Agora todos sabemos da
fragilidade dos sistemas de proteção social e que daqui a uns anos a sua
falência está prevista.
Agora todos sabemos que é
necessário precavermo-nos dessa situação futura e os regimes privados de
proteção social deverão ser rapidamente promovidos.
Se eu tivesse sabido há 30 anos,
quando comecei a trabalhar e a descontar para a reforma, que esta não seria por
inteiro, como a dos meus pais e do meu irmão mais velho felizmente foram, ter-me-ia
precavido com um plano de pensão privado. Sendo funcionária pública esse plano
de pensão privado seria mais um encargo/redução salarial a acrescentar aos que
já sofri, pois o estado obriga-me mensalmente a descontar para a reforma dos
outros. A solidariedade é provavelmente o valor que mais prezo e ao longo da
minha vida de trabalho senti, sinto e sentirei que devo contribuir para o
bem-estar de todos aqueles que trabalharam e que me proporcionaram a qualidade
de vida de que agora usufruo (usufruía). De igual modo esperaria que no futuro
outros o fizessem por mim e por todos aqueles que estão agora no ativo. Engano!

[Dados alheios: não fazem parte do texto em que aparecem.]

Ptgis, prostaglandin I2 (prostacyclin) synthase (Rattus norvegicus)
============================================================

Lipid-related gene in the LIPID MAPS Proteome Database (LMP012521). Gene ID 25527. UniProt Q62969.

Synonyms: PGIS;
Map Location: 3q42
EC Number: 5.3.99.4
Summary: catalyzes the conversion of prostaglandin H2 to prostacyclin in prostaglandin biosynthesis [RGD, Feb 2006]
Catalytic Activity: (5Z,13E)-(15S)-9-alpha,11-alpha-epidioxy-15- hydroxyprosta-5,13-dienoate = (5Z,13E)-(15S)-6,9-alpha-epoxy-11- alpha,15-dihydroxyprosta-5,13-dienoate.
Cofactor: Name=heme; Xref=ChEBI:CHEBI:30413; Evidence= ;
Function: Catalyzes the isomerization of prostaglandin H2 to prostacyclin (= prostaglandin I2)
Similarity: Belongs to the cytochrome P450 family
Subcellular Location: Endoplasmic reticulum membrane; Single-pass membrane protein.
KEGG pathways: Arachidonic acid metabolism; Metabolic pathways
GO function: heme binding (IBA); iron ion binding (IEA); monooxygenase activity (IEA); oxidoreductase activity, acting on paired donors, with incorporation or reduction of molecular oxygen (IEA); prostaglandin-I synthase activity (IDA)
GO process: cellular response to hypoxia (ISS); cellular response to interleukin-1 (ISS); cellular response to interleukin-6 (ISS); negative regulation of inflammatory response (ISS); negative regulation of NF-kappaB transcription factor activity (ISS); negative regulation of nitric oxide biosynthetic process (ISS); positive regulation of angiogenesis (ISS); positive regulation of execution phase of apoptosis (ISS); positive regulation of peroxisome proliferator activated receptor signaling pathway (ISS); prostaglandin biosynthetic process (ISS); regulation of apoptotic process (IBA); response to hypoxia (IMP)
GO component: caveola (ISS); endoplasmic reticulum (ISS); extracellular space (IDA); integral component of membrane (IEA); nucleus (ISS)
Domains: Cytochrome P450; Cytochrome P450, E-class, group IV; Cytochrome P450, cholesterol 7-alpha-monooxygenase-type; Prostacyclin synthase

Com a crise há menos nascimentos, com a crise há mais desemprego, e daqui a
duas dezenas de anos haverá menos gente no ativo e a minha reforma reduzida em 40%
não me permitirá pagar a alimentação quanto mais os medicamentos.
E a perversidade de tudo isto! Culpar
unicamente o aumento da esperança de vida da crise da segurança social que
agora se faz sentir. Foi a melhoria dos cuidados médicos, dos cuidados
alimentares e das condições higieno-sanitárias, que muito contribuíram para o
aumento da esperança de vida e agora com a crise vai-se assistir ao deteriorar
de todas essas condições e provavelmente ao aumento da mortalidade média da
população.
Não sei qual foi a razão primeira
e os fatores considerados quando se estabeleceu uma idade para a reforma nos
países com regimes de proteção social. É um facto que nas profissões de
desgaste rápido a idade de reforma é antecipada em relação à das outras
profissões. Não é o caso da minha profissão.
A relação entre duração da
atividade laboral e o tempo de atribuição da pensão é do tipo olho por olho dente por dente mas parece-me
ser o critério mais justo.
Por acaso gosto do que faço e não
sou daquelas pessoas que “está morta” por ver chegar a reforma para fazer o que
gosta. Estou, no entanto, consciente de que as minhas capacidades intelectuais
e resistência física têm vindo a diminuir e ainda só tenho 53 anos. Não sei se
há uma relação diretamente proporcional entre a esperança da vida e as
capacidades intelectuais e/ou físicas, a não ser, claro, na hora da morte.
Sei que quando tratava de
elaborar um artigo tudo ficou mais fácil após uns 20 anos de prática, mas
agora, após 30 anos, a minha capacidade de ir buscar mentalmente reforços a
essa parte do cérebro que lida com os arquivos, está diminuída assim como
diminuída está a minha paciência e disponibilidade para com os alunos quando
comparo com a de há 10 anos atrás.
Também sei que cada vez mais em
custa cortar as sebes ou cavar a mini-horta, o que anteriormente era um
entretenimento e que agora é quase um sacrifício. Se há alguns anos poderia
facilmente contratar alguém para o fazer por mim, agora, com o corte salarial,
isso já não é possível. Não sei como estarei aos 70 anos de idade e se os meus
alunos aprenderão muito comigo. A horta e o jardim, com tantos cortes salariais
mesmo ainda no ativo mais os cortes na reforma, nessa altura, também já deverão
ter morrido!
Não partilho da opinião de que se
colocarem a terceira geração a trabalhar até aos 70 se faça uma melhor
distribuição dos custos entre gerações, conforme diz a OCDE. Evidentemente que
se protegem os trabalhadores mais velhos de políticas de afastamento compulsivo
dos seus empregos, mas claramente não vai aumentar a empregabilidade dos mais
jovens e, tal como outras medidas de contenção de crise, o seu efeito benéfico
é duvidoso. E ainda por cima (Mais perversidade!) essa proposta da OCDE
afetaria duplamente os trabalhadores/pensionistas, que iriam trabalhar mais
anos e ainda por cima sofreriam uma redução dramática do valor da sua pensão em
cerca de 40%.
E por ter tido esta ilusão de que
vivia numa Europa social e desenvolvida e não num qualquer estado liberal do
outro mundo, estou “lixada“ . Quando chegar a minha hora da reforma o meu nível
de vida vai consideravelmente baixar justamente quando se esperaria que não me
preocupasse com a sobrevivência económica, mas sim com a sobrevivência ipsis verbis.